From Publishers Weekly

Starred Review. In this elegant and stunning novel, veteran heartstring-puller Hoffman (Here on Earth; Seventh Heaven) examines the lives of three women at different crossroads in their lives, tying their London-centered stories together in devastating retrospect. High powered New York attorney Maddy Heller arrives in 1999 London having had an affair with Paul, her sister Allie's fiancé,; she must now cope with the impending marriage, and with Paul's terminal illness—which echoes the girls' mother's cancer during their childhood. Hoffman then shifts to heady 1966 London and to Frieda Lewis, Paul's future mother, who falls for a doomed up-and-coming songwriter knowing he will break her heart.
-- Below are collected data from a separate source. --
Hydroxyproline degradation, trans-4-hydroxy-L-proline => 2-oxoglutarate (module M00948, partly present)
1. Hydroxyproline <=> cis-4-Hydroxy-D-proline (R03296, EC 5.1.1.8). Catalysed by 4-hydroxyproline epimerase: K9D25_02005.
2. cis-4-Hydroxy-D-proline <=> 1-Pyrroline-4-hydroxy-2-carboxylate. Reaction R11428. No gene of this genome is placed on this step.
3. 1-Pyrroline-4-hydroxy-2-carboxylate <=> 2,5-Dioxopentanoate. 1-Pyrroline-4-hydroxy-2-carboxylate + H2O <=> 2,5-Dioxopentanoate + Ammonia (R02280, EC 3.5.4.22). Catalysed by 1-pyrroline-4-hydroxy-2-carboxylate deaminase: K9D25_01995.
4. 2,5-Dioxopentanoate <=> 2-Oxoglutarate. 2,5-Dioxopentanoate + NADP+ + H2O <=> 2-Oxoglutarate + NADPH + H+ (R00264, EC 1.2.1.26, 1.2.1.3). Catalysed by aldehyde dehydrogenase (NAD+): K9D25_00995, K9D25_01285, K9D25_21455, K9D25_22560, K9D25_22750; 2,5-dioxopentanoate dehydrogenase: K9D25_15460.

Guanine ribonucleotide degradation, GMP => Urate (module M00959, partly present)
1. GMP <=> Guanosine. GMP + H2O <=> Guanosine + Orthophosphate (R01227, EC 3.1.3.5). Catalysed by 5'/3'-nucleotidase: surE.
2. Guanosine <=> Guanine. Guanosine + Orthophosphate <=> Guanine + alpha-D-Ribose 1-phosphate (R02147, EC 2.4.2.1). Catalysed by purine-nucleoside/S-methyl-5'-thioadenosine phosphorylase / adenosine deaminase: pgeF.
3. Guanine <=> Xanthine. Guanine + H2O <=> Xanthine + Ammonia (R01676, EC 3.5.4.3). Catalysed by guanine deaminase: guaD (K9D25_07685), K9D25_11820.
4. Xanthine <=> Urate. Reaction R02103 or R02107. No gene of this genome is placed on this step.

Methanofuran biosynthesis (module M00935, partly present)
1. D-Glyceraldehyde 3-phosphate <=> (5-Formylfuran-3-yl)methyl phosphate. (5-Formylfuran-3-yl)methyl phosphate + Orthophosphate + 2 H2O <=> 2 D-Glyceraldehyde 3-phosphate (R10935, EC 4.2.3.153). Catalysed by (5-formylfuran-3-yl)methyl phosphate synthase: K9D25_20135.
2. (5-Formylfuran-3-yl)methyl phosphate <=> [5-(Aminomethyl)furan-3-yl]methyl phosphate. Reaction R11038. No gene of this genome is placed on this step.
One subsystem of 387090.0 (lanl/friendlyNets), a genome-scale metabolic model of Phocaeicola coprophilus: 3 reactions and 3 genes.
The model file names no subsystems; reactions are grouped by the subsystem or pathway that their identifiers have in BiGG, VMH, KEGG or MetaCyc.

1. UDP-N-acetylmuramate:L-alanine ligase (ADP-forming), EC 6.3.2.8
   UDP-MurNAc + ATP + L-Alanine -> UDP-N-acetylmuramoyl-L-alanine + ADP + Phosphate + H+  (cytosol)
   Genes: QRO23978.1

2. UDP-N-acetylmuramoyl-L-alanine:D-glutamate ligase(ADP-forming), EC 6.3.2.9
   D-Glutamate + ATP + UDP-N-acetylmuramoyl-L-alanine -> ADP + Phosphate + H+ + UDP-N-acetylmuramoyl-L-alanyl-D-glutamate  (cytosol)
   Genes: QRO23975.1

3. glutamate racemase, EC 5.1.1.3
   L-Glutamate <-> D-Glutamate  (cytosol)
   Genes: QRO24521.1

Subsystem: D-Glutamine and D-glutamate metabolism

The narrative then shifts further back, to 1952 and to Maddy and Allie's future mother, Lucy Green. A bookish 12-year-old wise beyond her years, Lucy sails with her father and stepmother from New York to London for a wedding. There, she becomes an innocent catalyst to a devastating event involving a love triangle. Hoffman interweaves the three stories, gazing unerringly into forces that cause some people to self-destruct (There was no such thing as too much for a girl who thought she was second best) and others to find inner strength to last a lifetime. (Apr.)
Copyright © Reed Business Information, a division of Reed Elsevier Inc. All rights reserved. --This text refers to the Hardcover edition.

Review

“Is there an American novelist who understands the complicated and mulitfacted nature of love in all its manifestations — romantic, familial, platonic — better than Alice Hoffman?... Some critics have minimed the complexity of Hoffman’s work by refering to her as a romance writers. Well, Hoffman is a romance writer, but then so were Flaubert, Proust, the Bronte sisters, and Jane Austen. The Third Angel is indeed a romance, but one of intricacy and pathos, with characters beautifully, believably and empathetically drawn.…The Third Angel represents yet another strong, visceral and deeply, darkly moving tale of love and heatbreak, tragedy and redemption from a writer whose keen ear for the measure struck by the beat of the human heart is unparalleled. The Third Angel is an intense, provocative and throughly affecting novel.”
The Chicago Tribune

“Like Michael Cunningham’s ‘The Hours,’ Hoffman’s tale weaves the stories of women at key moments in their lives with revelations both stunning and inevitable.”
— The Pittsburgh Post Gazette

“Its realism, combined with a refreshing lightness and its success in portraying emotion with empathy, draws the reader into a deep involvement with the books’ appealing yet flawed characters. Each woman faces up to her challengers in her own way, proving that everyone in the end is responsible for his or her own destiny.”
— The Economist

“Hoffman’s luminous language bounces us into accepting not only coincident but also its consequences.”
— The Boston Globe


“Alice Hoffman paints her books in big strokes and bright colors, with slashes of romantic reds and blacks. She’s a teller of fairy tells, well-worn or new.”
— The Columbus Dispatch

“With a graceful nod to the power of redemption, Alice Hoffman reminds readers we are all hurt and broken, stumbling through life and fumbling for love, but sometimes we can still find out way to where we want to go.”
— Charlotte Observer

“Headstrong women, reckless love affairs and a liberal dusting of the supernatural are the pleasurable trademarks of an Alice Hoffman novel….Her passionate storytelling and
intense characters make a deeply personal connetion that should bewitch old fans and new readers alike.”
People Magazine (A “People Pick,” 4-stars)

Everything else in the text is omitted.